:: Provided records
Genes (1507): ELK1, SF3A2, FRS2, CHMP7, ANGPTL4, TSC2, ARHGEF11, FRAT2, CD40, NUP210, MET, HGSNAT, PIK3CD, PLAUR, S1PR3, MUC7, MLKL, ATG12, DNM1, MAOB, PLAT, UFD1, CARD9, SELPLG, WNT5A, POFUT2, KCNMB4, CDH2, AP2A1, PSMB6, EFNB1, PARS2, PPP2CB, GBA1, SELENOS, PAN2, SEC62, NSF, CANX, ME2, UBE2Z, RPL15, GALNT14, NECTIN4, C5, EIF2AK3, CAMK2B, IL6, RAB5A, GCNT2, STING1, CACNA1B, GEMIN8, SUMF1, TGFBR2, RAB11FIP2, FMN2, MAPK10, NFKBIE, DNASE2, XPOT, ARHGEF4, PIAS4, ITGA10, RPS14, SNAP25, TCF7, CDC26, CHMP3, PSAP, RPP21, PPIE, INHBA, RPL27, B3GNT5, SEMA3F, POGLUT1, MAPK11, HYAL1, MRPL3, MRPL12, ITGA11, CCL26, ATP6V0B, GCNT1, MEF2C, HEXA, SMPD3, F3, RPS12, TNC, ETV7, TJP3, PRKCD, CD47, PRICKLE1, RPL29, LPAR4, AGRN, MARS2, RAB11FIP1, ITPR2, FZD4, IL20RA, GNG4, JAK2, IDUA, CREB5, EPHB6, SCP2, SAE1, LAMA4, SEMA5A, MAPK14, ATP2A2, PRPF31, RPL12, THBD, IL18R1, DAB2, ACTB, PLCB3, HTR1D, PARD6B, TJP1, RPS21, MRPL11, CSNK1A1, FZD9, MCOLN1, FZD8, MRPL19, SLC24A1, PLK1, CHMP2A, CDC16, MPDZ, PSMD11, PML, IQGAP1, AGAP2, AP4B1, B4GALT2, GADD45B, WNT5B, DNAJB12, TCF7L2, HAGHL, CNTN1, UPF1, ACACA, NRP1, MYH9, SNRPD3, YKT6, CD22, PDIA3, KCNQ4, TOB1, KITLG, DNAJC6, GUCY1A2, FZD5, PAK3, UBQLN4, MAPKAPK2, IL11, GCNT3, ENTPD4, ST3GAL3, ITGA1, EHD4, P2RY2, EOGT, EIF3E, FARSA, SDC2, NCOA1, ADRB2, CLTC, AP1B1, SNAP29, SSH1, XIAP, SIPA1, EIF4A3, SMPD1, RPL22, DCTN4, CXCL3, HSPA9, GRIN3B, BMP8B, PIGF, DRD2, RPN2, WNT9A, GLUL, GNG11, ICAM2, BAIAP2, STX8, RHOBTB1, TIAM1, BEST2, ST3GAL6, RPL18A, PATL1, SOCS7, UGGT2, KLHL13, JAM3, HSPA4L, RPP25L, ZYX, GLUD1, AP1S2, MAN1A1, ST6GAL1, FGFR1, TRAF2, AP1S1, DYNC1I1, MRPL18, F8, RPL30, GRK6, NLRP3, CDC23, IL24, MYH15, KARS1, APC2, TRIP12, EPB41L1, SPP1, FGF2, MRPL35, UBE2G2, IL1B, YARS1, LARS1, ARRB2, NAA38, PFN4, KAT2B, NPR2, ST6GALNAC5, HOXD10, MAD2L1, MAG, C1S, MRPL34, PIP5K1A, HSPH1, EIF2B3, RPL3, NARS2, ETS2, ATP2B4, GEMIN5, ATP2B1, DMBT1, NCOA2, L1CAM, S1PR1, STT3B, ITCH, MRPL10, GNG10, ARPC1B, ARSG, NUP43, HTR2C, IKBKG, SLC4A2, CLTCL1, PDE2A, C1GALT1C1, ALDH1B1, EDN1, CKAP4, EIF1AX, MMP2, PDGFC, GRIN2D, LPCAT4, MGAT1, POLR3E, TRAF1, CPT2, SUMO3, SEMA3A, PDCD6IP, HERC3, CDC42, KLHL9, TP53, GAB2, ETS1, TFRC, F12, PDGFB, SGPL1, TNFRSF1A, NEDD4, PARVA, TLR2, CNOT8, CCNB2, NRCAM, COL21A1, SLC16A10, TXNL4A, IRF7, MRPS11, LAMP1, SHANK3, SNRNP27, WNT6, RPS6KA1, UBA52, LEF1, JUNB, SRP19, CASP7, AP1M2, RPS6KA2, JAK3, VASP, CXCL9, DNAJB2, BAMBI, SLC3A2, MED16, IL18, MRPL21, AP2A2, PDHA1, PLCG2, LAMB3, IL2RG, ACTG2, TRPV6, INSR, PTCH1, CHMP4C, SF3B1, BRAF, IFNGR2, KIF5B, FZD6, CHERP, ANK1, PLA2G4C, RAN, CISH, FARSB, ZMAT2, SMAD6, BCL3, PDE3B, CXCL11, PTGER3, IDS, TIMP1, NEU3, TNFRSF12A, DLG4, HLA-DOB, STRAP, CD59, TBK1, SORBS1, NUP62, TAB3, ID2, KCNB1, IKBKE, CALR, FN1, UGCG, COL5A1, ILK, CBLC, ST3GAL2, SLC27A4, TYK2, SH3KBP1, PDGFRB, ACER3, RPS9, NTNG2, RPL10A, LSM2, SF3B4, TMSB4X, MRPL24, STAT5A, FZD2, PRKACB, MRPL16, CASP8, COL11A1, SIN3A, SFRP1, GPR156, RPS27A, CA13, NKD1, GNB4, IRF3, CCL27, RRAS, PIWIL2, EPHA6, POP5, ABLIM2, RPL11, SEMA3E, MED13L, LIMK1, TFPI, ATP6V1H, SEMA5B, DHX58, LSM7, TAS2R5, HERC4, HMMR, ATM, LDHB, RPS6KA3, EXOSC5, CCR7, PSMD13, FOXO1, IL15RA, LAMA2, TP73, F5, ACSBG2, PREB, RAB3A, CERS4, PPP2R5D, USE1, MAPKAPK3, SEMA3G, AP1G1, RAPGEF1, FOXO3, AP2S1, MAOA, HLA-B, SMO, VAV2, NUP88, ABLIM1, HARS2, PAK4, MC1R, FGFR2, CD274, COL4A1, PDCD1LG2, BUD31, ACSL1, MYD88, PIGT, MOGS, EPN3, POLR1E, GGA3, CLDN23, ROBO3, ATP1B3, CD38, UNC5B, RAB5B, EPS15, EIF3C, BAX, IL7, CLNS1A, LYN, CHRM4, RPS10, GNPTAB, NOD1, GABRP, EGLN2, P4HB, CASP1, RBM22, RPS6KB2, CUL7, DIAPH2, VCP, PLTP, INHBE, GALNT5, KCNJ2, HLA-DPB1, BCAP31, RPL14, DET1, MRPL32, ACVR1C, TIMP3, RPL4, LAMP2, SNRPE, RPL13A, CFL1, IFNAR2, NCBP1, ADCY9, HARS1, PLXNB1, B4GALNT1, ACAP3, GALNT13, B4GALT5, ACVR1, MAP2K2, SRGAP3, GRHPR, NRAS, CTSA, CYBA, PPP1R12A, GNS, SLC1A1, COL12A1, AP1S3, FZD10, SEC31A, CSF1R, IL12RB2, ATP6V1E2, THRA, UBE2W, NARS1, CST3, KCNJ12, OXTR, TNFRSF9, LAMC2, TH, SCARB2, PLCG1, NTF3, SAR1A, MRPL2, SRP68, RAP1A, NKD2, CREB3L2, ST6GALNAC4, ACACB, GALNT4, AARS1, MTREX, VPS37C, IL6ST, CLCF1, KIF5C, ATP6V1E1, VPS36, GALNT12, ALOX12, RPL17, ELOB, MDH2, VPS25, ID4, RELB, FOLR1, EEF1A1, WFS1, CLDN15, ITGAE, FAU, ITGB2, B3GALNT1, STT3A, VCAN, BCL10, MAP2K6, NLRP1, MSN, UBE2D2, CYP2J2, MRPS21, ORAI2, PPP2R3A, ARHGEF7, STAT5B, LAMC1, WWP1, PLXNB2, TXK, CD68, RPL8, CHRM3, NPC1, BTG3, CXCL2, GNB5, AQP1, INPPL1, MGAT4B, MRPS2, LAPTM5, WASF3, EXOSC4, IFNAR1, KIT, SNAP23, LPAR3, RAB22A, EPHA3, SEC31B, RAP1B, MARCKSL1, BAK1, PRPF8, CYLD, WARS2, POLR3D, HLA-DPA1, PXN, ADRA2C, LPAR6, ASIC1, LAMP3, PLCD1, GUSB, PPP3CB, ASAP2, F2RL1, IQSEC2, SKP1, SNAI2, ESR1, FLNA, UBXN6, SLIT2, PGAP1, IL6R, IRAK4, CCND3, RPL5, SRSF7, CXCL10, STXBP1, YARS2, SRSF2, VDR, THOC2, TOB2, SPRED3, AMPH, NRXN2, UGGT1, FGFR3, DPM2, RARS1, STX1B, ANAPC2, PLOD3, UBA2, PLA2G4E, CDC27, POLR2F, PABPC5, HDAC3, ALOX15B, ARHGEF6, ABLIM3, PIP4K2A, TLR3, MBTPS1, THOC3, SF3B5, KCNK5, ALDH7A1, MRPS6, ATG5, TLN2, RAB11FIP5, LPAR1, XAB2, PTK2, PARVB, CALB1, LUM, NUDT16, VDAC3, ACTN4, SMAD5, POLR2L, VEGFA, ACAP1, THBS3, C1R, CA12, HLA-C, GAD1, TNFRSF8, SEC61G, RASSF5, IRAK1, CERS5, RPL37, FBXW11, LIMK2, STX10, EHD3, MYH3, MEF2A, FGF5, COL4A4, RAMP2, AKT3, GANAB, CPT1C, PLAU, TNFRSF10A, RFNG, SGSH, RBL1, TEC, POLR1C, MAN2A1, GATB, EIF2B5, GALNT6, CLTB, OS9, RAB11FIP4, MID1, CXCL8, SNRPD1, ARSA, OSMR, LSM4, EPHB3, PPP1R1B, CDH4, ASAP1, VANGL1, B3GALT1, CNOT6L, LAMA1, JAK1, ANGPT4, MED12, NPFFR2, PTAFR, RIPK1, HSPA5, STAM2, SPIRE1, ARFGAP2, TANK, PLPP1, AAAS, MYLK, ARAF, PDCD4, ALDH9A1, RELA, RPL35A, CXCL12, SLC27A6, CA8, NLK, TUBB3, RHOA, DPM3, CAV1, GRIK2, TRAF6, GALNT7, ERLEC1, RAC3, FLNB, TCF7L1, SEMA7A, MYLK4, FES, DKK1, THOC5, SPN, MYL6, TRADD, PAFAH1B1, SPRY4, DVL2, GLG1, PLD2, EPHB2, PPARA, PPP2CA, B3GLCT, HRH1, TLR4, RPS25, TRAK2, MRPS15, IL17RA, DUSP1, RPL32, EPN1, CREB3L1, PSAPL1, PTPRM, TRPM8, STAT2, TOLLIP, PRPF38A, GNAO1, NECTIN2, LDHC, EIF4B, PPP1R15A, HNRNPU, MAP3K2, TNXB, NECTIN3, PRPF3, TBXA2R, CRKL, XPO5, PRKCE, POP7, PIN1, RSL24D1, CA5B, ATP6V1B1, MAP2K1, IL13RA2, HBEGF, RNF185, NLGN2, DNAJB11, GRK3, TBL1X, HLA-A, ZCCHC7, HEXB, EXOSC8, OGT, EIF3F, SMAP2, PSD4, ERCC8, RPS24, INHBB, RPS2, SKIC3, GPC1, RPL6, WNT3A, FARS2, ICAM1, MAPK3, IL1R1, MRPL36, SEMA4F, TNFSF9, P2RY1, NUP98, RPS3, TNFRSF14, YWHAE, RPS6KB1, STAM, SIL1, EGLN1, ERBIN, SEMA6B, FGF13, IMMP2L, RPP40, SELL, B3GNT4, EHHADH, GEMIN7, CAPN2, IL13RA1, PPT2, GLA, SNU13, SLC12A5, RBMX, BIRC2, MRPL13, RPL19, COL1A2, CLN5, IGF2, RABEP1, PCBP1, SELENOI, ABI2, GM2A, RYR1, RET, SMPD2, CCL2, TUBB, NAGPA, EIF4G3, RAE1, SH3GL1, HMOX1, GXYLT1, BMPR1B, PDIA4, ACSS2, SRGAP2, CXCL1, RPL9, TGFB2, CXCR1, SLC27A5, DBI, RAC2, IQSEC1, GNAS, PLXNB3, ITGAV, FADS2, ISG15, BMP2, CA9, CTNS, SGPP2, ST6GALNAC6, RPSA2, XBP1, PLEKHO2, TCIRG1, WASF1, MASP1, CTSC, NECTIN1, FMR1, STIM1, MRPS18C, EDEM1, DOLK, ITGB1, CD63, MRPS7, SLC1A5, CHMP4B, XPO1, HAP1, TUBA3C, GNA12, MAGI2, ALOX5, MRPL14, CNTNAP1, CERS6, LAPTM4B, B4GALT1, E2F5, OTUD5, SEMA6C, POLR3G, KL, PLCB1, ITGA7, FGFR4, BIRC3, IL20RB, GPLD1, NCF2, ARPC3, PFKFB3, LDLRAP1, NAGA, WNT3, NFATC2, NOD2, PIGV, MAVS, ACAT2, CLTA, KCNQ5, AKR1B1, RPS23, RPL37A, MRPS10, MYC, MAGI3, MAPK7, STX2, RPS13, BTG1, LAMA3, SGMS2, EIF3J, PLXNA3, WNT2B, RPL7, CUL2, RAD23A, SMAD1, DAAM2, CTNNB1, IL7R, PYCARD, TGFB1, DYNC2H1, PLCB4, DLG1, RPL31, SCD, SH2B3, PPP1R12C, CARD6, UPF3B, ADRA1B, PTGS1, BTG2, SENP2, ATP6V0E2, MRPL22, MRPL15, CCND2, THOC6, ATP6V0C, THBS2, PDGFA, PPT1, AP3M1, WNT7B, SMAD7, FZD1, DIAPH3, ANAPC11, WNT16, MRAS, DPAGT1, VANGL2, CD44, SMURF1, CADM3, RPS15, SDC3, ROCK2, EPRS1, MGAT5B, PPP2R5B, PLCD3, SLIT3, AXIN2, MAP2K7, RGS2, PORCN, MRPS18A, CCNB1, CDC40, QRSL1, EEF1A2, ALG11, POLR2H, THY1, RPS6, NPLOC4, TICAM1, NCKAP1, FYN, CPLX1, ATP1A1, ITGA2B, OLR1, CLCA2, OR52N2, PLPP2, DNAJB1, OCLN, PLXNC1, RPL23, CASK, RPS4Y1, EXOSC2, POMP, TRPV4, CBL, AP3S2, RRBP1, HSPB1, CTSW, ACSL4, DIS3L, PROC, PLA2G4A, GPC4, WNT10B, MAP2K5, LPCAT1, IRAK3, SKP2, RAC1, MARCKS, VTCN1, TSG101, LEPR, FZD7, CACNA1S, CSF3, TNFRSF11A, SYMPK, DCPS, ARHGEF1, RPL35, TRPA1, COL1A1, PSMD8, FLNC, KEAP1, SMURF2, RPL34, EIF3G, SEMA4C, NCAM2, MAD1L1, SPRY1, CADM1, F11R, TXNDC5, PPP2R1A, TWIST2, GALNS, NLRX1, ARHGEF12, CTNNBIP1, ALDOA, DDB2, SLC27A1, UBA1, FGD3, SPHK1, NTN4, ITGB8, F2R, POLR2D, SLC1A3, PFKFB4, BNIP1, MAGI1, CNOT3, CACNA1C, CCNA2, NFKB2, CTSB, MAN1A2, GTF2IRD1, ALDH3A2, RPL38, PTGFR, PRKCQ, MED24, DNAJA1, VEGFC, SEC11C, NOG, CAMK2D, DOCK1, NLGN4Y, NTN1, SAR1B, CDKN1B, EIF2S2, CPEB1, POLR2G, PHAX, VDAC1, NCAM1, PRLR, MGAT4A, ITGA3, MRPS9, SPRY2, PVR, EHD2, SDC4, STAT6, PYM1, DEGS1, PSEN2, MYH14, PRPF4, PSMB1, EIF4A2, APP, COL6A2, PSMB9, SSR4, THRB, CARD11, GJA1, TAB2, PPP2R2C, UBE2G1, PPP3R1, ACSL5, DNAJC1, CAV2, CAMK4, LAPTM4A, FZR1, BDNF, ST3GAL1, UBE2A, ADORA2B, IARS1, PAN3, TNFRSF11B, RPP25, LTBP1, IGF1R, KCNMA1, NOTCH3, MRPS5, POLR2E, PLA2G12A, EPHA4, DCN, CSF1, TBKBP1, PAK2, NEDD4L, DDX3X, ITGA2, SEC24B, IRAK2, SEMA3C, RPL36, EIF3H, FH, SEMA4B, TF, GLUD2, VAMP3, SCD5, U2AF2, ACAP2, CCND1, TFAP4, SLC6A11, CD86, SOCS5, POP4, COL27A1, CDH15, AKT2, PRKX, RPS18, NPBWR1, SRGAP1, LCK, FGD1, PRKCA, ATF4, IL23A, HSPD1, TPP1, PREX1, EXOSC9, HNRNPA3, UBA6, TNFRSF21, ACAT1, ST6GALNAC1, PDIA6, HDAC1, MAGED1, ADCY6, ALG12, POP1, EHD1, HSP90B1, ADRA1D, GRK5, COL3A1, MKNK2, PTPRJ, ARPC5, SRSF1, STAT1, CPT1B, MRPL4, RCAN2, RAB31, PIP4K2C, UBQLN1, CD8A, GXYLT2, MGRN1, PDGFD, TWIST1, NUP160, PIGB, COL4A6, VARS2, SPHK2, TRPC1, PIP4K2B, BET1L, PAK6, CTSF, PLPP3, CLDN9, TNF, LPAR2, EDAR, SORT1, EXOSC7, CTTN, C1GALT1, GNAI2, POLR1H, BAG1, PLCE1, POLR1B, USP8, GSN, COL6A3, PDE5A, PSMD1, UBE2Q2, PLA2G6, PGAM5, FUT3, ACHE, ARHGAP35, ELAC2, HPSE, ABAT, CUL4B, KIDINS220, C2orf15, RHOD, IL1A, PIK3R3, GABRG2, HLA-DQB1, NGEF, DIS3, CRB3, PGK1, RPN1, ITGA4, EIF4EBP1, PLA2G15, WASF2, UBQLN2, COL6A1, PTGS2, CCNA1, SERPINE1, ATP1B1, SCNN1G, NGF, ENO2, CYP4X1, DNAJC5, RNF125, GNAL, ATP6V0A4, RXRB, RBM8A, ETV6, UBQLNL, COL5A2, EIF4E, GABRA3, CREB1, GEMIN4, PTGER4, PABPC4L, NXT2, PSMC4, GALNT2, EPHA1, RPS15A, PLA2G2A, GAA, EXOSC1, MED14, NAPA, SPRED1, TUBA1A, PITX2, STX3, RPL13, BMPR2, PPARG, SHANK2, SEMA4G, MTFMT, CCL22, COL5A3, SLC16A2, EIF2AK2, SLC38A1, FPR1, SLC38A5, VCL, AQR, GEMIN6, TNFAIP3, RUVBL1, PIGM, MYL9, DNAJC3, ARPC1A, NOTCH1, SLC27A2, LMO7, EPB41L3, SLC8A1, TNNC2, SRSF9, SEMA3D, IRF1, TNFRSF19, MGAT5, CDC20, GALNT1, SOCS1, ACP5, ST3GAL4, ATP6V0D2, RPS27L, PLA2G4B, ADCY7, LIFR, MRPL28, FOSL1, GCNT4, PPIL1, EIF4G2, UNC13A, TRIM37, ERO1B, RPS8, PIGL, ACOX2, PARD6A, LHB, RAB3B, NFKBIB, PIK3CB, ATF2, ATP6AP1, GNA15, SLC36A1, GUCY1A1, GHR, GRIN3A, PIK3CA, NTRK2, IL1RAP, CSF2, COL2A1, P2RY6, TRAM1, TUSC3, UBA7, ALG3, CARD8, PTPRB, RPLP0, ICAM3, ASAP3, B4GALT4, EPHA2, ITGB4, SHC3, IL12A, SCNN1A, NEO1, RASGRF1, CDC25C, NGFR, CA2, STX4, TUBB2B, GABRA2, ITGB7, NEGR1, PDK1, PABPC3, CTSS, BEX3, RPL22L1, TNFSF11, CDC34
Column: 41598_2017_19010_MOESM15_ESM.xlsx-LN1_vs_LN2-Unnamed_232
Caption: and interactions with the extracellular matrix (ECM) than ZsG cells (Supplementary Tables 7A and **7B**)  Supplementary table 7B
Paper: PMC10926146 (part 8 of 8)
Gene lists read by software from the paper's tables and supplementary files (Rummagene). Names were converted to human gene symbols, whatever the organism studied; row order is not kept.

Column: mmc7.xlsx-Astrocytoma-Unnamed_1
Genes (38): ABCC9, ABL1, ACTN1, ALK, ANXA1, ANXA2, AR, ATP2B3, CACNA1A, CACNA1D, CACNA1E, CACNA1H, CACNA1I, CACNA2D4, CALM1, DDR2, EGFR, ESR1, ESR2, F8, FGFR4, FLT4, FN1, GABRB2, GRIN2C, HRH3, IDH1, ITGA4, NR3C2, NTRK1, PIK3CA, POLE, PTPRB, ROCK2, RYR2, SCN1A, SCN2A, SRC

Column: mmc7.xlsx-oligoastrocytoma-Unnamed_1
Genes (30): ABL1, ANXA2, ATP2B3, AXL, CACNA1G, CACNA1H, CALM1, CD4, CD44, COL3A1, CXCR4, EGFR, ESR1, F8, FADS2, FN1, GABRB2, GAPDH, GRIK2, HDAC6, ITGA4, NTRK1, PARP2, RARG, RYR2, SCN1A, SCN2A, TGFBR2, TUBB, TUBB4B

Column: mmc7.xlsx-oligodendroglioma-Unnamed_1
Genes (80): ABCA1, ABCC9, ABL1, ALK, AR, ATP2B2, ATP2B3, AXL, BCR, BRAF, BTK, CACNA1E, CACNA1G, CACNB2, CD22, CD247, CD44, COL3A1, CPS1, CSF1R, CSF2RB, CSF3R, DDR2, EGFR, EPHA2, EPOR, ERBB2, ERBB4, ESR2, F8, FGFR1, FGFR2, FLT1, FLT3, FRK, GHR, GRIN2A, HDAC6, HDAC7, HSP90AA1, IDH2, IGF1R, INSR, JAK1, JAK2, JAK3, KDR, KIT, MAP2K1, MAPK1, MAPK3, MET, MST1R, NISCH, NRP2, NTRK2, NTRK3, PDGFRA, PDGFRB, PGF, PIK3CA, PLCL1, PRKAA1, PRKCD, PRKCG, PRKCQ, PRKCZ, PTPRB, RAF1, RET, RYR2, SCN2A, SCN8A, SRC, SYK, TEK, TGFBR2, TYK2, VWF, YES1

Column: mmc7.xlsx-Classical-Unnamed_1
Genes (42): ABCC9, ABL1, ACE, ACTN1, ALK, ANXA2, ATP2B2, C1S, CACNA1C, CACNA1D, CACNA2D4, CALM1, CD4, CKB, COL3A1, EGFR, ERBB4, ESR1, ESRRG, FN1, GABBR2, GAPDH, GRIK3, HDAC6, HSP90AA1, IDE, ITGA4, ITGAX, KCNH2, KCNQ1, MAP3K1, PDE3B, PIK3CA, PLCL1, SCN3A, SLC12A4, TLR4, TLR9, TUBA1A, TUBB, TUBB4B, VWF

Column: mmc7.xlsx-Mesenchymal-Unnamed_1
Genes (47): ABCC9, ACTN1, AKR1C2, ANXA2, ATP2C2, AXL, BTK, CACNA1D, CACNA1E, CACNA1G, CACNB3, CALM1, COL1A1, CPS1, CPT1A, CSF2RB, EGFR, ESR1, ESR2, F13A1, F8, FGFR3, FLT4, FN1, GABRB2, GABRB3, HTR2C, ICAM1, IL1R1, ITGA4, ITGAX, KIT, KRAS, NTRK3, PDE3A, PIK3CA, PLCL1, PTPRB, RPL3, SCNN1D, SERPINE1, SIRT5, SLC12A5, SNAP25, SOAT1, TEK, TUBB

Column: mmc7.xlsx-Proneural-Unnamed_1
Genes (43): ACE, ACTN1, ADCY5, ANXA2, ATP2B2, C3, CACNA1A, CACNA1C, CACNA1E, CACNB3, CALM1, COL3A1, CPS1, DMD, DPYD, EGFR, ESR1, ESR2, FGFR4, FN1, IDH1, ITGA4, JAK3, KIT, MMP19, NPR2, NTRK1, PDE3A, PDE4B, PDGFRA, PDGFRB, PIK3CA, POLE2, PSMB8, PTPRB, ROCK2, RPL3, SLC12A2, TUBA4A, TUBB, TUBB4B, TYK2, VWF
::::
• **Activity**
Copy from the entries above each line in which the string "Column" can be found.

• **Output of the exercise**
Column: 41598_2017_19010_MOESM15_ESM.xlsx-LN1_vs_LN2-Unnamed_232
Column: mmc7.xlsx-Astrocytoma-Unnamed_1
Column: mmc7.xlsx-oligoastrocytoma-Unnamed_1
Column: mmc7.xlsx-oligodendroglioma-Unnamed_1
Column: mmc7.xlsx-Classical-Unnamed_1
Column: mmc7.xlsx-Mesenchymal-Unnamed_1
Column: mmc7.xlsx-Proneural-Unnamed_1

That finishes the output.